In that instant the stiff, uncomfortable candor had left him, and the soldier of a hundred battlefields returned, eyes ablaze with golden purpose. With it came that familiar rush of flame through the body, the same that slowed the world and hastened his eyes.

He surged forward past them, chewing up the distance between their place at the banquet and the center stage of the unfolding drama. Ahead of him, his fellow knights, those who had rushed to greet the Princesses had already assumed offensive posture— Sir Renar in pursuit, lobbing a serving tray. Sir Sergio in his wake, steel of a rondel gleaming in the chandelier's light. A moment later, Sir Vier, blades in tow.

They'd get there first— assuming the assassin stayed put. They wouldn't. Three grown men at a dead sprint, though, would counter their quarry's assumed agility with greater athleticism and stride length, covering more ground in less time.

That tower of onyx that had been shadowing a young noble (no older than the three he'd been accosted by) was already moving as well, away from his charge and Serenity by extension. His direction would take him past the fleeing midget— not a bad idea.

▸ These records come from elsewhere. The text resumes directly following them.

6-Methoxyaromadendrin 3-O-acetate
KEGG compound C09764

Properties:
  Formula: C18H16O8
  Exact mass: 360.0845
  Mol weight: 360.31

Classification:
  Lipids > PK  Polyketides > PK12 Flavonoids > PK1214 Flavanones
  Phytochemical compounds > Flavonoids > Flavonoids > Dihyroflavonols

Cross-references:
  CAS: 130926-71-5
  PubChem: 11952
  ChEBI: 2210
  KNApSAcK: C00000979
  J-GLOBAL: J346.394J
Enzyme: noranthrone synthase
EC 2.3.1.221
Class: Transferases > Acyltransferases > Transferring groups other than aminoacyl groups
Systematic name: malonyl-CoA:hexanoate malonyltransferase (norsolorinic acid anthrone-forming)
Also called: polyketide synthase A (ambiguous); PksA (ambiguous); norsolorinic acid anthrone synthase

Reaction:
* 7 malonyl-CoA + hexanoyl-[acyl-carrier protein] = 7 CoA + norsolorinic acid anthrone + [acyl-carrier protein] + 7 CO2 + 2 H2O

Reactions in KEGG:
* 7 Malonyl-CoA + Hexanoyl-[acp] <=> 7 CoA + Norsolorinic acid anthrone + Acyl-carrier protein + 7 CO2 + 2 H2O (R10239)

Substrates:
* malonyl-CoA; hexanoyl-[acyl-carrier protein]

Products:
* CoA; norsolorinic acid anthrone; [acyl-carrier protein]; CO2; H2O

Pathways:
* Aflatoxin biosynthesis (map00254)
* Metabolic pathways (map01100)
* Biosynthesis of secondary metabolites (map01110)

Comment:
* A multi-domain polyketide synthase involved in the synthesis of aflatoxins in the fungus Aspergillus parasiticus. The hexanoyl starter unit is provided to the acyl-carrier protein (ACP) domain by a dedicated fungal fatty acid synthase [1].

Orthologs:
* noranthrone synthase (PKSA, K15316)

History:
* EC 2.3.1.221 created 2013

References:
* Crawford JM et al. Deconstruction of iterative multidomain polyketide synthase function. Science 320:243-6 (2008) PMID:18403714
* Crawford JM et al. Structural basis for biosynthetic programming of fungal aromatic polyketide cyclization. Nature 461:1139-43 (2009) PMID:19847268
* Korman TP et al. Structure and function of an iterative polyketide synthase thioesterase domain catalyzing Claisen cyclization in aflatoxin biosynthesis. Proc Natl Acad Sci U S A 107:6246-51 (2010) PMID:20332208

The Crown was covering exits. Fionn, Dame Serenity, Paladin Tyaethe, and the elf who'd caught the bolt were covering the targets of the attempt. With as far as his group had been in the moments prior, he would be late to support either of the other auxiliary roles— But had good lateral positioning from the angle the diminutive figure had shown themselves.

With a sharp exhalation, he slammed his boot into the carpet and cut a broad angle. He could move to shut down their left flank. Boxing them in would kill their escape. The sprint would carry him into position quickly. Trying to pass him would be an invitation to be wrenched into the ground.

Gerard would, of course, quite readily oblige.